Your likelihood of enjoying this book seems fully predicated on whether it happens to be the right book at the right time for you. A good test is to skip to a seminal moment of crisis in the novel, about 200pp. in: the main character has had a truly awful day, and then comes home to find that she's run out of toothpaste, shampoo, toilet paper, and coffee -- all at once. It's not the life changes that break her but that sudden, stupid, annoying coincidence that leads her to faceplant in her bed and decide the terrors of the day will be faced at another time. How does that make you feel? If you (A) throw the book across the room in complete and total sympathy, you should put your wine glass down, pick the book back up, and read on. If you (B) throw the book across the room in complete and total fatigue regarding this preposterously immature girl, leave the book where it is and go balance your checkbook.

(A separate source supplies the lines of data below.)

PWY-8142 in Hapterophycus canaliculatus
Subsystem of phaeogem Hapterophycus canaliculatus MALE, a genome-scale metabolic model of Hapterophycus canaliculatus. It holds 3 reactions and 14 genes.

1. myo-Inositol:oxygen oxidoreductase (MYO-INOSITOL-OXYGENASE-RXN)
   dioxygen + myo-inositol => aldehydo-D-glucuronate + H2O + H+  (cytosol)
   Genes: (H_canaliculatus_M_contigs27557_1_1 and H_canaliculatus_M_contigs45954_1_1 and H_canaliculatus_M_contigs53467_1_1 and H_canaliculatus_M_contigs26150_1_1) or (H_canaliculatus_M_contigs53467_1_1) or (H_canaliculatus_M_contigs26150_1_1) or (H_canaliculatus_M_contigs27557_1_1 and H_canaliculatus_M_contigs26150_1_1)

2. L-Gulonate:NADP+ 6-oxidoreductase (GLUCURONATE-REDUCTASE-RXN)
   aldehydo-D-glucuronate + NADPH + H+ => L-gulonate + NADP+  (cytosol)
   Genes: H_canaliculatus_M_contigs15005_2_1

3. L-Gulono-1,4-lactone lactonohydrolase (RXN-8783)
   H2O + L-gulono-1,4-lactone <=> H+ + L-gulonate  (cytosol)
   Genes: (H_canaliculatus_M_contigs234_2_1) or (H_canaliculatus_M_contigs15547_1_1) or (H_canaliculatus_M_contigs13079_1_1) or (H_canaliculatus_M_contigs20711_1_1 and H_canaliculatus_M_contigs234_2_1 and H_canaliculatus_M_contigs48364_1_1) or (H_canaliculatus_M_contigs20711_1_1) or (H_canaliculatus_M_contigs2604_1_1) or (H_canaliculatus_M_contigs31673_1_1) or (H_canaliculatus_M_contigs7354_1_1) or (H_canaliculatus_M_contigs72483_1_1)

Genes: H_canaliculatus_M_contigs15005_2_1, H_canaliculatus_M_contigs27557_1_1, H_canaliculatus_M_contigs45954_1_1, H_canaliculatus_M_contigs53467_1_1, H_canaliculatus_M_contigs26150_1_1, H_canaliculatus_M_contigs234_2_1, H_canaliculatus_M_contigs15547_1_1, H_canaliculatus_M_contigs13079_1_1, H_canaliculatus_M_contigs20711_1_1, H_canaliculatus_M_contigs48364_1_1, H_canaliculatus_M_contigs2604_1_1, H_canaliculatus_M_contigs31673_1_1, H_canaliculatus_M_contigs7354_1_1, H_canaliculatus_M_contigs72483_1_1
EMBL GEMs Aerococcus suis DSM 21500: Transport, Inner Membrane
Organism: Aerococcus suis DSM 21500
28 reactions and 8 genes.
The model file names no subsystems; reactions are grouped by the subsystem or pathway that their identifiers have in BiGG, VMH, KEGG or MetaCyc.

- 2-Acyl-sn-glycero-3-phosphoethanolamine (n-C12:0) [periplasm] -> 2-Acyl-sn-glycero-3-phosphoethanolamine (n-C12:0) [cytosol]. 2-Acyl-sn-glycero-3-phosphoethanolamine (n-C12:0) transporter via facilitated diffusion (periplasm), no gene assigned.
- 2-Acyl-sn-glycero-3-phosphoethanolamine (n-C14:1) [periplasm] -> 2-Acyl-sn-glycero-3-phosphoethanolamine (n-C14:1) [cytosol]. 2-Acyl-sn-glycero-3-phosphoethanolamine (n-C14:1) transporter via facilitated diffusion (periplasm), no gene assigned.
- 2-Acyl-sn-glycero-3-phosphoethanolamine (n-C18:1) [periplasm] -> 2-Acyl-sn-glycero-3-phosphoethanolamine (n-C18:1) [cytosol]. 2-Acyl-sn-glycero-3-phosphoethanolamine (n-C18:1) transporter via facilitated diffusion (periplasm), no gene assigned.
- H+ [periplasm] + 3-Oxoadipate [periplasm] <-> H+ [cytosol] + 3-Oxoadipate [cytosol]. 3OXOADPt LPAREN pp RPAREN, no gene assigned.
- Phosphoenolpyruvate [cytosol] + Cellobiose [extracellular space] -> Pyruvate [cytosol] + 6pgg c [cytosol]. Cellobiose transport via PEPPyr PTS, no gene assigned.
- L-Carnitine [periplasm] + H+ [periplasm] <-> L-Carnitine [cytosol] + H+ [cytosol]. L-carnitine outward transport (H+ antiport), no gene assigned.
- D-Alanine [periplasm] + H+ [periplasm] -> D-Alanine [cytosol] + H+ [cytosol]. D-alanine transport in via proton symport (periplasm), no gene assigned.
- ATP [cytosol] + H2O [cytosol] + Meso-2,6-Diaminoheptanedioate [periplasm] -> Meso-2,6-Diaminoheptanedioate [cytosol] + ADP [cytosol] + H+ [cytosol] + Phosphate [cytosol]. M-diaminopimelic acid ABC transport (periplasm), no gene assigned.
- H2O [periplasm] <-> H2O [cytosol]. H2O transport via diffusion (periplasm), encoded by spontaneous.
- H+ [periplasm] + Hexanoate (n-C6:0) [periplasm] <-> H+ [cytosol] + Hexanoate (n-C6:0) [cytosol]. Hexanoate transport via proton symport, reversible (periplasm), no gene assigned.
- ATP [cytosol] + H2O [cytosol] + L-Histidine [periplasm] -> ADP [cytosol] + H+ [cytosol] + L-Histidine [cytosol] + Phosphate [cytosol]. L-histidine transport via ABC system (periplasm) (EC 3.6.3.21), encoded by WP_084097677.1 and WP_084098435.1.
- H+ [periplasm] + L-Histidine [periplasm] <-> H+ [cytosol] + L-Histidine [cytosol]. L-histidine reversible transport via proton symport (periplasm), no gene assigned.
- ATP [cytosol] + H2O [cytosol] + L-Lysine [periplasm] -> ADP [cytosol] + H+ [cytosol] + L-Lysine [cytosol] + Phosphate [cytosol]. L-lysine transport via ABC system (periplasm) (EC 3.6.3.21), encoded by WP_084097677.1 and WP_084098435.1.
- Methanol [periplasm] <-> Methanol [cytosol]. Methanol reversible transport via diffusion (periplasm), encoded by spontaneous.
- ATP [cytosol] + H2O [cytosol] + Phosphatidylethanolamine (didodecanoyl, n-C12:0) [cytosol] -> ADP [cytosol] + H+ [cytosol] + Phosphate [cytosol] + Phosphatidylethanolamine (didodecanoyl, n-C12:0) [periplasm]. Phosphatidylethanolamine transport via ABC system (n-C12:0, periplasm), encoded by WP_084098031.1.
- ATP [cytosol] + H2O [cytosol] + Phosphatidylethanolamine (ditetradec-7-enoyl, n-C14:1) [cytosol] -> ADP [cytosol] + H+ [cytosol] + Phosphate [cytosol] + Phosphatidylethanolamine (ditetradec-7-enoyl, n-C14:1) [periplasm]. Phosphatidylethanolamine transport via ABC system (n-C14:1, periplasm), encoded by WP_084098031.1.
- ATP [cytosol] + H2O [cytosol] + Phosphatidylethanolamine (dioctadec-11-enoyl, n-C18:1) [cytosol] -> ADP [cytosol] + H+ [cytosol] + Phosphate [cytosol] + Phosphatidylethanolamine (dioctadec-11-enoyl, n-C18:1) [periplasm]. Phosphatidylethanolamine transport via ABC system (n-C18:1, periplasm), encoded by WP_084098031.1.
- H+ [periplasm] + L-Phenylalanine [periplasm] <-> H+ [cytosol] + L-Phenylalanine [cytosol]. L-phenylalanine reversible transport via proton symport (periplasm), no gene assigned.
- ATP [cytosol] + H2O [cytosol] + D-Ribose [periplasm] -> ADP [cytosol] + H+ [cytosol] + Phosphate [cytosol] + D-Ribose [cytosol]. D-ribose transport via ABC system (periplasm) (EC 3.6.3.17), encoded by WP_084098445.1.
- H+ [periplasm] + L-Serine [periplasm] <-> H+ [cytosol] + L-Serine [cytosol]. L-serine reversible transport via proton symport (periplasm), no gene assigned.
- Sodium [periplasm] + L-Serine [periplasm] -> Sodium [cytosol] + L-Serine [cytosol]. L-serine via sodium symport (periplasm), encoded by WP_084099227.1.
- ATP [cytosol] + H2O [cytosol] + L-Arginine [periplasm] -> ADP [cytosol] + L-Arginine [cytosol] + H+ [cytosol] + Phosphate [cytosol]. L-arginine transport via ABC system (periplasm) (EC 3.6.3.21), encoded by WP_084097677.1 and WP_084098435.1.
- Agmatine [cytosol] + L-Arginine [periplasm] <-> L-Arginine [cytosol] + Agmatine [periplasm]. Arginine/agmatine antiport (periplasm), encoded by WP_084099120.1.
- L-Arginine [cytosol] + H+ [periplasm] -> H+ [cytosol] + L-Arginine [periplasm]. L-arginine transport out via proton antiport (cytoplasm to periplasm), no gene assigned.
- H+ [periplasm] + D Arabinose [periplasm] -> H+ [cytosol] + D Arabinose [cytosol]. D-arabinose transport via proton symport (periplasm), no gene assigned.
- H+ [periplasm] + D Arabinose [cytosol] -> H+ [cytosol] + D Arabinose [periplasm]. D-arabinose transport via proton antiport (periplasm), encoded by WP_084097667.1.
- ATP [cytosol] + Reduced glutathione [cytosol] + H2O [cytosol] -> ADP [cytosol] + H+ [cytosol] + Phosphate [cytosol] + Reduced glutathione [periplasm]. Glutathione export via ABC system (cytoplasm to periplasm), encoded by WP_084098079.1.
- ATP [cytosol] + H2O [cytosol] + Reduced glutathione [periplasm] -> ADP [cytosol] + Reduced glutathione [cytosol] + H+ [cytosol] + Phosphate [cytosol]. Reduced glutathione via ABC system (periplasm), no gene assigned.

I think it's obvious that I chose option (A). Yes, I'm a once bright-eyed and bushy-tailed New Yorker currently at a bit of a romantic, financial, professional, and real estate low point, whose tools of choice for sanding down the rough edges are booze, solitude, and awkward afterhours encounters. As such, I raised up Claudia Steiner as something of a godsend/patron martyr, letting her show me that I'm not alone in my overeducated and overanalyzed anxiety but also letting her show, at her most extreme moments, that maybe I need to chill the fuck out a little bit. To me, the novel's resoundingly clear point is that Claudia (read: I) may have her own issues, yes, but what's really grinding her into dust is the relentlessly cruel rat race of cutthroat life in New York (or really any urban setting), a place whose rickety scaffolding of success is built strictly out of luck, coincidence, and your family's net worth and on which the tattered rags of a desicatted corporate-driven culture are hung out to dry.
Phew. That said, I can also see just as easily how, to a reader with a less existentially contorted outlook on city living, Claudia could come off as a whiny brat. She pushes away her friends, the support system she surrounds herself with is toxic, she seems physiologically incapable of making even the most trivial decisions, she's actually quite bad at her job, she's clearly much too entitled, etc. etc. etc. And perhaps that's what makes this book worth 4 stars: The reader's love/hate relationship with the troubled protagonist is really, writ small, a reflection of the entire book's constant, adroitly dissected sense of ambivalence about life -- its highs and lows regarding character, plot, ambition, motivation, tone, and beyond. This is an ambivalence that is thoroughly maddening, yes, but also thoroughly engrossing. You want to hate it, be above it, walk away, dismiss that whole worldview as entitled and immature, but you realize there is just enough truth in all this chaos that you can't discard it outright. Like the character William's hidden bottle of "expensive yuppie vodka" cut with just enough water and poured into one of the cherished crystal tumblers that become a central symbol of the book, it's bracing and harsh, but just diluted enough that you can't help but swallow it down, again and again, wincing at the taste but unable to stop.